Data for processing>
# nonketotic hyperglycinemia pathway

Organism: Rattus norvegicus
Source: Rat Genome Database Pathway Ontology annotations
Evidence codes: ISO sequence orthology

An autosomal recessive disorder resulting from alterations in the glycine metabolic pathway.

Genes annotated directly: ISO from SMPDB (26):
- Sds (serine dehydratase)
- Gnmt (glycine N-methyltransferase)
- Dmgdh (dimethylglycine dehydrogenase)
- Srr (serine racemase)
- Bhmt (betaine-homocysteine S-methyltransferase)
- Amt (aminomethyltransferase)
- Aldh2 (aldehyde dehydrogenase 2 family member)
- Gldc (glycine decarboxylase)
- Shmt2 (serine hydroxymethyltransferase 2)
- Dld (dihydrolipoamide dehydrogenase)
- Sars1 (seryl-tRNA synthetase 1)
- Cth (cystathionine gamma-lyase)
- Cbs (cystathionine beta synthase)
- Gamt (guanidinoacetate N-methyltransferase)
- Shmt1 (serine hydroxymethyltransferase 1)
- Alas1 (5'-aminolevulinate synthase 1)
- Maoa (monoamine oxidase A)
- Agxt (alanine--glyoxylate aminotransferase)
- Gcat (glycine C-acetyltransferase)
- Glyctk (glycerate kinase)
- Phgdh (phosphoglycerate dehydrogenase)
- Psph (phosphoserine phosphatase)
- Gars1 (glycyl-tRNA synthetase 1)
- Gatm (glycine amidinotransferase)
- Sardh (sarcosine dehydrogenase)
- Psat1 (phosphoserine aminotransferase 1)

Identifier: PW:0001808
Synonyms: nonketotic hyperglycinemia disease pathway; non-ketotic hyperglycinemia pathway; nonketotic hyperglycinemia pathway
Parent terms: is a inborn error of amino acid metabolism pathway; is a inborn error of brain metabolic pathway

Exercise> In the material above, show every line where the word "nonketotic" turns up.

Answer for the task>
# nonketotic hyperglycinemia pathway
Synonyms: nonketotic hyperglycinemia disease pathway; non-ketotic hyperglycinemia pathway; nonketotic hyperglycinemia pathway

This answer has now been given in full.